# What the task asks:
What is needed is an exact copy of every record.
______
GO term: secretory granule
Species: Sus scrofa
Database: Gene Ontology annotations
Description: A small subcellular vesicle, surrounded by a membrane, that is formed from the Golgi apparatus and contains a highly concentrated protein destined for secretion. Secretory granules move towards the periphery of the cell and upon stimulation, their membranes fuse with the cell membrane, and their protein load is exteriorized. Processing of the contained protein may take place in secretory granules.
Identifier: GO:0030141
Parent terms: is a secretory vesicle; part of endomembrane system
Child terms with annotated genes: acrosomal vesicle (92); secretory granule membrane (68); dense core granule (24); platelet alpha granule (14); insulin-responsive compartment (4); Weibel-Palade body (4); secretory granule lumen (8); specific granule (8); azurophil granule (9); chromaffin granule (24); zymogen granule (11); lamellar body (8); platelet dense granule (2); cortical granule (5); tertiary granule (4); mucin granule (2)
Aspect: cellular component
Evidence codes: IBA biological aspect of ancestor; IDA direct assay; IEA electronic annotation; ISS sequence or structural similarity

Genes annotated directly (6):
- CHGA (chromogranin A): located in, IEA; ISS
- CHGB (chromogranin B): is active in, IBA | located in, IDA PMID:11168356; IEA
- PCSK1 (proprotein convertase subtilisin/kexin type 1): is active in, IEA
- SCG5 (secretogranin V): located in, IDA PMID:6514132; IEA
- SLC30A8 (solute carrier family 30 member 8): is active in, IEA | located in, IEA
- VEGFA (vascular endothelial growth factor A): located in, IEA; ISS

Genes annotated directly: is active in, IBA | located in, IEA (6):
PTPRN PTPRN2 RAB27A SCG2 SNAPIN TMPRSS4

Genes annotated directly: located in, IEA (37):
- SYT1 (synaptotagmin 1)
- EXOC3L1 (exocyst complex component 3 like 1)
- GKN1 (gastrokine 1)
- KLK13 (kallikrein related peptidase 13)
- GARS1 (glycyl-tRNA synthetase 1)
- CLCN3 (chloride voltage-gated channel 3)
- WFS1 (wolframin ER transmembrane glycoprotein)
- TFF3 (trefoil factor 3)
- SPACA3 (sperm acrosome associated 3)
- CARTPT (CART prepropeptide)
- THBS1 (thrombospondin 1)
- SYTL4 (synaptotagmin like 4)
- CBARP (CACN subunit beta associated regulatory protein)
- SYPL1 (synaptophysin like 1)
- SNX10 (sorting nexin 10)
- POMC (proopiomelanocortin)
- SLC30A5 (solute carrier family 30 member 5)
- CLCA1 (chloride channel accessory 1)
- VAMP7 (vesicle associated membrane protein 7)
- PCSK1N (proprotein convertase subtilisin/kexin type 1 inhibitor)
- ITPR3 (inositol 1,4,5-trisphosphate receptor type 3)
- FSTL4 (follistatin like 4)
- ELANE (elastase, neutrophil expressed)
- PLAT (plasminogen activator, tissue type)
- MPO (myeloperoxidase)
- CRHBP (corticotropin releasing hormone binding protein)
- GH1 (growth hormone 1)
- SLC17A9 (solute carrier family 17 member 9)
- RAB3D (RAB3D, member RAS oncogene family)
- ATP6V1A (ATPase H+ transporting V1 subunit A)
- BRCA2 (BRCA2 DNA repair associated)
- ANGPTL6 (angiopoietin like 6)
- GHRHR (growth hormone releasing hormone receptor)
- HSPD1 (heat shock protein family D (Hsp60) member 1)
- CFP (complement factor properdin)
- ITPR1 (inositol 1,4,5-trisphosphate receptor type 1)
- ITPR2 (inositol 1,4,5-trisphosphate receptor type 2)

Genes annotated directly: is active in, IBA (25):
AVP, BPIFA2, EBAG9, F1SRS1, GAL, KLK1, KLK10, KLK11, KLK12, KLK14, KLK15, KLK5, KLK6, KLK7, KLK8, KLK9, OXT, P00752, PRSS58, RAB11FIP5, RAB27B, STXBP1, STXBP2, STXBP3, TRH

Further genes annotated to more specific terms (184):
A0A286ZYZ5 A0A287AT48 A0A8W4FFL9 A0A8W4FMZ7 ABCA12 ABCA3 ABHD2 ACR ACRBP ACTL7A ACTL9 ADAM8 ADRB1 ADRB2 ANXA11 ANXA4 ANXA6 ANXA7 ANXA8 APOLD1 ASTL ATP6V0A2 ATP6V1E2 ATP8B3 AZU1
CA4 CABS1 CACNA2D1 CALCR CALR CAPN11 CATSPER3 CAV2 CCDC136 CD46 CDC42 CFAP65 CLPSL2 CLU CRISP3 CTSH CTSV CYB561 CYLC1 DBH DCXR DKKL1 DLD DMBT1 DNAJC5
DNASE1 DNM1 DPEP3 DVL1 DYNLT4 ECE1 ENKUR EPPIN F1SCC7 F1SCC9 F1SP87 F5 F8 FAM170B FGG FLOT2 GHRL GNS GOLGA1 GRP HEXA HEXB HYAL3 ICA1 ICA1L
IFT20 IL4I1 IQCF1 IQCF2 IQUB IZUMO3 LAMP2 LOC100154405 LOC100156325 LOC100156421 LOC100515049 LOC100620512 LOC396685 LRGUK LTF LY6K LYZL4 LYZL6 MFGE8 MMRN1 MORN3 MOXD1 MOXD2 MROH2B MYH9
NAPSA NCF2 NPY OLFM4 OPRD1 OSBP2 P2RX2 PADI6 PCSK4 PDYN PENK PLA1A PLCB2 PLCZ1 PNLIPRP2 POMT1 PRKACA PRSS37 PRTN3 RAB14 RAB26 RAB2B RAB3A RAB4A RAB4B
RACGAP1 RAP1A SCAMP1 SCG3 SCNN1A SELP SEPTIN14 SERPINA3-2 SERPINA5 SERPINE2 SLC11A1 SLC2A3 SLC2A4 SLC30A2 SLIRP SNCA SPACA1 SPACA7 SPACA9 SPACDR SPAG17 SPARC SPATA1 SPATA16 SPESP1
SPINK2 SPINK5 SPX SRI STX4 SYCN SYT13 SYT2 SYT5 SYT8 SYT9 TBC1D21 TCIRG1 TCP1 TCP11 TEKT3 TMED10 TMEM184A TMEM190 TMEM63B TMEM95 TMPRSS12 TREML1 TRIM36 TRIP11
TSSK2 TXNDC8 UNC13D USP8 VAMP8 VPS13A VPS13C VWF ZPBP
______
# Exercise output:
GO term: secretory granule
Species: Sus scrofa
Database: Gene Ontology annotations
Description: A small subcellular vesicle, surrounded by a membrane, that is formed from the Golgi apparatus and contains a highly concentrated protein destined for secretion. Secretory granules move towards the periphery of the cell and upon stimulation, their membranes fuse with the cell membrane, and their protein load is exteriorized. Processing of the contained protein may take place in secretory granules.
Identifier: GO:0030141
Parent terms: is a secretory vesicle; part of endomembrane system
Child terms with annotated genes: acrosomal vesicle (92); secretory granule membrane (68); dense core granule (24); platelet alpha granule (14); insulin-responsive compartment (4); Weibel-Palade body (4); secretory granule lumen (8); specific granule (8); azurophil granule (9); chromaffin granule (24); zymogen granule (11); lamellar body (8); platelet dense granule (2); cortical granule (5); tertiary granule (4); mucin granule (2)
Aspect: cellular component
Evidence codes: IBA biological aspect of ancestor; IDA direct assay; IEA electronic annotation; ISS sequence or structural similarity

Genes annotated directly (6):
- CHGA (chromogranin A): located in, IEA; ISS
- CHGB (chromogranin B): is active in, IBA | located in, IDA PMID:11168356; IEA
- PCSK1 (proprotein convertase subtilisin/kexin type 1): is active in, IEA
- SCG5 (secretogranin V): located in, IDA PMID:6514132; IEA
- SLC30A8 (solute carrier family 30 member 8): is active in, IEA | located in, IEA
- VEGFA (vascular endothelial growth factor A): located in, IEA; ISS

Genes annotated directly: is active in, IBA | located in, IEA (6):
PTPRN PTPRN2 RAB27A SCG2 SNAPIN TMPRSS4

Genes annotated directly: located in, IEA (37):
- SYT1 (synaptotagmin 1)
- EXOC3L1 (exocyst complex component 3 like 1)
- GKN1 (gastrokine 1)
- KLK13 (kallikrein related peptidase 13)
- GARS1 (glycyl-tRNA synthetase 1)
- CLCN3 (chloride voltage-gated channel 3)
- WFS1 (wolframin ER transmembrane glycoprotein)
- TFF3 (trefoil factor 3)
- SPACA3 (sperm acrosome associated 3)
- CARTPT (CART prepropeptide)
- THBS1 (thrombospondin 1)
- SYTL4 (synaptotagmin like 4)
- CBARP (CACN subunit beta associated regulatory protein)
- SYPL1 (synaptophysin like 1)
- SNX10 (sorting nexin 10)
- POMC (proopiomelanocortin)
- SLC30A5 (solute carrier family 30 member 5)
- CLCA1 (chloride channel accessory 1)
- VAMP7 (vesicle associated membrane protein 7)
- PCSK1N (proprotein convertase subtilisin/kexin type 1 inhibitor)
- ITPR3 (inositol 1,4,5-trisphosphate receptor type 3)
- FSTL4 (follistatin like 4)
- ELANE (elastase, neutrophil expressed)
- PLAT (plasminogen activator, tissue type)
- MPO (myeloperoxidase)
- CRHBP (corticotropin releasing hormone binding protein)
- GH1 (growth hormone 1)
- SLC17A9 (solute carrier family 17 member 9)
- RAB3D (RAB3D, member RAS oncogene family)
- ATP6V1A (ATPase H+ transporting V1 subunit A)
- BRCA2 (BRCA2 DNA repair associated)
- ANGPTL6 (angiopoietin like 6)
- GHRHR (growth hormone releasing hormone receptor)
- HSPD1 (heat shock protein family D (Hsp60) member 1)
- CFP (complement factor properdin)
- ITPR1 (inositol 1,4,5-trisphosphate receptor type 1)
- ITPR2 (inositol 1,4,5-trisphosphate receptor type 2)

Genes annotated directly: is active in, IBA (25):
AVP, BPIFA2, EBAG9, F1SRS1, GAL, KLK1, KLK10, KLK11, KLK12, KLK14, KLK15, KLK5, KLK6, KLK7, KLK8, KLK9, OXT, P00752, PRSS58, RAB11FIP5, RAB27B, STXBP1, STXBP2, STXBP3, TRH

Further genes annotated to more specific terms (184):
A0A286ZYZ5 A0A287AT48 A0A8W4FFL9 A0A8W4FMZ7 ABCA12 ABCA3 ABHD2 ACR ACRBP ACTL7A ACTL9 ADAM8 ADRB1 ADRB2 ANXA11 ANXA4 ANXA6 ANXA7 ANXA8 APOLD1 ASTL ATP6V0A2 ATP6V1E2 ATP8B3 AZU1
CA4 CABS1 CACNA2D1 CALCR CALR CAPN11 CATSPER3 CAV2 CCDC136 CD46 CDC42 CFAP65 CLPSL2 CLU CRISP3 CTSH CTSV CYB561 CYLC1 DBH DCXR DKKL1 DLD DMBT1 DNAJC5
DNASE1 DNM1 DPEP3 DVL1 DYNLT4 ECE1 ENKUR EPPIN F1SCC7 F1SCC9 F1SP87 F5 F8 FAM170B FGG FLOT2 GHRL GNS GOLGA1 GRP HEXA HEXB HYAL3 ICA1 ICA1L
IFT20 IL4I1 IQCF1 IQCF2 IQUB IZUMO3 LAMP2 LOC100154405 LOC100156325 LOC100156421 LOC100515049 LOC100620512 LOC396685 LRGUK LTF LY6K LYZL4 LYZL6 MFGE8 MMRN1 MORN3 MOXD1 MOXD2 MROH2B MYH9
NAPSA NCF2 NPY OLFM4 OPRD1 OSBP2 P2RX2 PADI6 PCSK4 PDYN PENK PLA1A PLCB2 PLCZ1 PNLIPRP2 POMT1 PRKACA PRSS37 PRTN3 RAB14 RAB26 RAB2B RAB3A RAB4A RAB4B
RACGAP1 RAP1A SCAMP1 SCG3 SCNN1A SELP SEPTIN14 SERPINA3-2 SERPINA5 SERPINE2 SLC11A1 SLC2A3 SLC2A4 SLC30A2 SLIRP SNCA SPACA1 SPACA7 SPACA9 SPACDR SPAG17 SPARC SPATA1 SPATA16 SPESP1
SPINK2 SPINK5 SPX SRI STX4 SYCN SYT13 SYT2 SYT5 SYT8 SYT9 TBC1D21 TCIRG1 TCP1 TCP11 TEKT3 TMED10 TMEM184A TMEM190 TMEM63B TMEM95 TMPRSS12 TREML1 TRIM36 TRIP11
TSSK2 TXNDC8 UNC13D USP8 VAMP8 VPS13A VPS13C VWF ZPBP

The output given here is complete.